● EXERCISE PROMPT:
Please quote exactly the opening lines of the data, from the first line to the one where "- Ctsd (cathepsin D)" appears.

● DATA FOR ANALYSIS:
Gene list: MP_AXONAL_DYSTROPHY
Species: Mus musculus
Database: MSigDB 2026.2.Mm, Mammalian Phenotype Ontology
Description: axon degeneration that may result from genetic abnormalities or inadequate or faulty metabolism
Exact source: MP:0003225

Members (23):
- Cacna2d2 (calcium channel, voltage-dependent, alpha 2/delta subunit 2)
- 1600014C10Rik (RIKEN cDNA 1600014C10 gene)
- Dst (dystonin)
- Ighmbp2 (immunoglobulin mu DNA binding protein 2)
- Uchl1 (ubiquitin carboxy-terminal hydrolase L1)
- Klc1 (kinesin light chain 1)
- Slc12a6 (solute carrier family 12, member 6)
- Atp8a2 (ATPase, aminophospholipid transporter-like, class I, type 8A, member 2)
- Chp1 (calcineurin-like EF hand protein 1)
- Hgs (HGF-regulated tyrosine kinase substrate)
- Sptbn4 (spectrin beta, non-erythrocytic 4)
- Usp14 (ubiquitin specific peptidase 14)
- Herc2 (HECT and RLD domain containing E3 ubiquitin protein ligase 2)
- Ctsd (cathepsin D)
- Gnptab (N-acetylglucosamine-1-phosphate transferase, alpha and beta subunits)
- Tecpr2 (tectonin beta-propeller repeat containing 2)
- Uchl3 (ubiquitin carboxyl-terminal esterase L3 (ubiquitin thiolesterase))
- Ube4b (ubiquitination factor E4B)
- Lpo (lactoperoxidase)
- Borcs7 (BLOC-1 related complex subunit 7)
- Pla2g6 (phospholipase A2, group VI)
- Pycr2 (pyrroline-5-carboxylate reductase family, member 2)
- Dock3 (dedicator of cyto-kinesis 3)
Jund (jun D proto-oncogene, AP-1 transcription factor subunit) (part 2 of 4)
Mus musculus, TFLink, small- and large-scale evidence

Targets, continued:
Arfip1, Naip2, Zfp280b, Gtf3c1, Gbp2, Ldaf1, Or5v1, Mettl1, Zdhhc21, Cgas, Bcs1l, Iqsec2, Polb, Zbtb4, Rab22a, Nrbp1, Prkra, Jmjd7, Hebp2, Cmpk2, Cldn10, Slc22a5, Azi2, Notch4, Trap1,
Numb, Trpc1, Cnot6, Rbbp5, S1pr1, 1700064H15Rik, Rnf166, Get1, Wdr5b, Mcm3ap, Tspan3, Zfp646, Plxna1, Man1c1, Orc1, Rtl8b, Cog8, H2-Eb2, Nfkbil1, Aars2, Nectin1, Atg4c, Habp2, Wbp4, Pim3,
Cwc25, Ric8a, Iglj2, Gtf3c3, Fgl2, Hectd2, Dync1h1, Gm10643, Ccna2, Vkorc1l1, Cdk5, Exosc9, Traf4, Ranbp17, Psmd8, Gse1, Lcn2, Ddt, Snx10, Nol7, Ice1, Arhgap1, Slc8b1, N4bp3, Tspan15,
Mocos, Pdlim5, Dele1, Eci1, Ubr2, Asnsd1, Zfp292, Tm2d1, Il1rn, Brcc3, Tigd5, Slc39a8, Wfdc17, Ska2, Nwd1, Ap1s2, Haghl, Tac4, Mast1, Ncdn, Asgr2, Ptpn7, Rasgrf2, Trappc6b, Wiz,
Trbv1, Nrm, Cbll1, Uaca, Creb3l2, Zfp458, Arsg, Ilf2, Shpk, Mrps25, Pilra, Tnfrsf13b, Rubcnl, Pecr, Mmp7, Rab11fip2, Pik3ip1, Cfap57, Cfap77, Ccdc18, Ccl25, Sri, Gm10964, Cars2, Slc31a2,
Btbd10, Tlcd2, Tubb5, Pmepa1, Cryzl2, Alg12, Ncf2, Ss18l2, Efcab7, Zrsr2, Gria3, Maml1, Fmc1, Asic5, Surf6, Pacrgl, Msrb1, Hsd17b11, Arhgef2, Elp6, Atf6b, Suox, Hars2, Cebpzos, Hipk2,
Gls, Psmb7, Ccl17, Kpna7, Cep68, Zbtb42, Ccnb1, Itpr2, Scpep1, Yju2b, Aunip, Tmem80, Lime1, Klhl36, Vnn3, Dusp1, Arv1, Ehd1, Pnma1, Fbxl12, Sox6, Zbtb6, Gm20431, Uba3, Gpr35,
Snx15, Megf9, Sdccag8, Klhl35, Cmtm3, Arf5, Acrbp, Prcc, Chchd1, Zfp1007, Best1, Diras2, Ppib, Zscan22, Pias4, Cdan1, Isyna1, Desi2, Ifi27l2a, Myadm, Ubn2, Zfp943, Prr5l, Cep57, Slc60a2c,
Rex1bd, Fancd2, Ptpn6, Tent5a, Man1b1, Atp5mg, Bckdha, Cnpy4, Emid1, Ccdc51, Slc26a11, Mrpl34, Il17re, Ppia, Gm43517, Zfp1008, Stac3, Ncbp1, Ccr7, Flnb, Nkd2, Cpsf7, Kpna4, Trmu, Vbp1,
Micall2, Gpr15lg, Il23a, Mrpl18, Adam17, Stxbp6, Mocs2, Pign, Pspc1, Numa1, Cox15, Uqcc3, Tgds, Trub1, Slc6a12, Pmaip1, Eif4ebp1, Evl, Usf3, Cirsr, Zfp825, Snip1, Psmc1, Setd1b, Eif2d,
Tmem222, Nkapd1, Rbfox2, Rgs10, Penk, Fnip1, Chrd, Cage1, Trnau1ap, Prpf4b, Extl2, Cd82, Pcdh1, Ddc, Tnfsf10, Calm3, Imp4, Rpp30, Pam, Nup50l, Gng12, Tmem209, Cfap45, Zfp961, Ergic1,
Pcdhgc4, S100a16, Hrh1, Tafa2, Fbxl20, Smyd5, Vps45, Prxl2c, Cklf, Iars1, Itgax, Gm15557, Hmga1, Hp1bp3, Kif5b, Far1, Gm20715, Zfp746, Farp1, Copz2, Cgref1, Kifc3, Usp54, Pcdhga12, Map3k4,
Fbh1, Cd28, Xpo4, Rnf10, Nbn, Zfand3, Scgn, Osbpl2, Yme1l1, Secisbp2, Snx3, Calcoco1, Trappc5, Ier3ip1, Pglyrp2, Nle1, Duoxa2, Usp15, Shb, Rps27l, Plat, Cimip3, Wdhd1, Mrm1, 9930111J21Rik2,
Zfp236, Supt3, Pak4, Gm10549, Synj2, Pla2g2e, Txndc12, Ccdc88b, Panx1, Rbm4, Tnfrsf8, Atp6v1d, Ccdc112, Gm527, Ift70b, Zfp672, Apc2, Slc30a7, Nf1, Mnmip1, Kmt5c, Casq2, Top6bl, Sdc4, Plekhg1,
Auh, Naglu, Cd244a, Fam241b, Sap30bp, Herc1, Clec2i, Dysf, Dcaf1, Cep41, Gal3st1, E2f1, Ccl2, Sult6b2, Plk3, Rcan2, Smyd4, Cog5, Atp1b2, Fez1, Plin4, Gm2174, Gtpbp4, Eml5, Ptgs2,
Etfb, Tmem163, Zik1, Birc3, Gadd45a, Ccna1, Plekha4, Malrd1, Slc26a9, Slc25a44, Sipa1, Rdh1, E2f6, Prkg1, Mterf2, Cntd1, Tmem39a, Adamts6, Nip7, Rmi1, Fbrsl1, Twsg1, Emc10, Gns, Zfp428,
Gene set: Potassium
Species: Homo sapiens
Database: Harmonizome dataset dbGAP Gene-Trait Associations
Set type: trait
Association: gene-trait associations curated from genetic association studies
Measurement: genetic association by data aggregation from genome-wide association and other genetic association studies

Genes (35):
SDCBP2 EML5 NATD1 COL23A1 GALNT18 LNX1 GAB1 CYLD FTO THSD7A CDIN1 MSI2 CDYL BRSK2 PBX3 ZBTB16 MATN2 IMPA2 FIP1L1 PRKD1 CDH13 SPACA3 AKAP13 DNAH9 PRKG2
BORCS8 RFXANK BORCS8-MEF2B SLC26A11 SGSH FRMD4B GAPVD1 ADAM19 SLC38A3 ATP1A4
PMC10363146-41598 2023 38681 MOESM1 ESM.pdf-369-TTF1 TTF1
Homo sapiens, Enrichr library Rummagene transcription factors

Study: PMC10363146
Set type: gene sets mined from supplementary tables of open-access papers
Resource: https://rummagene.com/

Genes (29):
- B4GALT6 (beta-1,4-galactosyltransferase 6)
- CLEC5A (C-type lectin domain containing 5A)
- EFTUD2 (elongation factor Tu GTP binding domain containing 2)
- ELN (elastin)
- GPR50 (G protein-coupled receptor 50)
- HSPG2 (heparan sulfate proteoglycan 2)
- IL24 (interleukin 24)
- INKA2 (inka box actin regulator 2)
- IZUMO1 (izumo sperm-oocyte fusion 1)
- MYH11 (myosin heavy chain 11)
- NID1 (nidogen 1)
- NOM1 (nucleolar protein with MIF4G domain 1)
- PODN (podocan)
- POU2F2 (POU class 2 homeobox 2)
- PTPN22 (protein tyrosine phosphatase non-receptor type 22)
- SARM1 (sterile alpha and TIR motif containing 1)
- SEC22A (SEC22 homolog A, vesicle trafficking protein)
- SIRPD (signal regulatory protein delta)
- STEAP3 (STEAP3 metalloreductase)
- TNFRSF17 (TNF receptor superfamily member 17)
- TRAM2 (translocation associated membrane protein 2)
- TSC22D2 (TSC22 domain family member 2)
- UGT2B10 (UDP glucuronosyltransferase family 2 member B10)
- UGT2B11 (UDP glucuronosyltransferase family 2 member B11)
- UGT2B15 (UDP glucuronosyltransferase family 2 member B15)
- UGT2B17 (UDP glucuronosyltransferase family 2 member B17)
- UGT2B28 (UDP glucuronosyltransferase family 2 member B28)
- UGT2B4 (UDP glucuronosyltransferase family 2 member B4)
- UGT2B7 (UDP glucuronosyltransferase family 2 member B7)
# Familial Medullary Thyroid Carcinoma

Organism: Homo sapiens
Source: Harmonizome dataset DisGeNET Gene-Disease Associations
Set type: disease
Association: gene-disease associations curated from genetic association studies
Measurement: genetic association by data aggregation from genome-wide association and other genetic association studies

OMIM mapping confirmed by DO. [SN]. (Human Disease Ontology, DOID_0050547)

Genes (49):
AOC1, ATRAID, CALCA, CCKBR, CDKN1B, CDKN2C, CEACAM5, CFL1, DDC, DOCK11, EEF1E1, EGFR, ELK1, ESR2, FLT1, FOS, FUT4, GDNF, GLS, HNRNPA3, HRAS, IL31RA, KCNH4, KCNH8, KIT,
LAMTOR1, MAFK, MAPK3, MCAT, MCPH1, MT1A, NGF, NTM, NTRK1, OSMR, PRLR, PSG5, RET, RYK, SEC23A, SLC16A1, SLC5A5, STAT3, TG, TGFA, TPPP2, UBE2I, VEGFA, ZNF197

Link: https://www.disgenet.org/browser/0/1/0/C1833921
Compound: BW-A1433
Species: Homo sapiens
Database: Probes & Drugs

Targets (4):
- ADORA1 (adenosine A1 receptor): biochemical pActivity 7.82; cellular pActivity 6.85
- ADORA2A (adenosine A2a receptor): biochemical pActivity 6.1; cellular pActivity 6.72
- ADORA2B (adenosine A2b receptor): antagonist; biochemical pActivity 7.3; cellular pActivity 7.22
- ADORA3 (adenosine A3 receptor): antagonist; biochemical pActivity 7.3; cellular pActivity 7.52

● RESULT FOR THIS TASK:
Gene list: MP_AXONAL_DYSTROPHY
Species: Mus musculus
Database: MSigDB 2026.2.Mm, Mammalian Phenotype Ontology
Description: axon degeneration that may result from genetic abnormalities or inadequate or faulty metabolism
Exact source: MP:0003225

Members (23):
- Cacna2d2 (calcium channel, voltage-dependent, alpha 2/delta subunit 2)
- 1600014C10Rik (RIKEN cDNA 1600014C10 gene)
- Dst (dystonin)
- Ighmbp2 (immunoglobulin mu DNA binding protein 2)
- Uchl1 (ubiquitin carboxy-terminal hydrolase L1)
- Klc1 (kinesin light chain 1)
- Slc12a6 (solute carrier family 12, member 6)
- Atp8a2 (ATPase, aminophospholipid transporter-like, class I, type 8A, member 2)
- Chp1 (calcineurin-like EF hand protein 1)
- Hgs (HGF-regulated tyrosine kinase substrate)
- Sptbn4 (spectrin beta, non-erythrocytic 4)
- Usp14 (ubiquitin specific peptidase 14)
- Herc2 (HECT and RLD domain containing E3 ubiquitin protein ligase 2)
- Ctsd (cathepsin D)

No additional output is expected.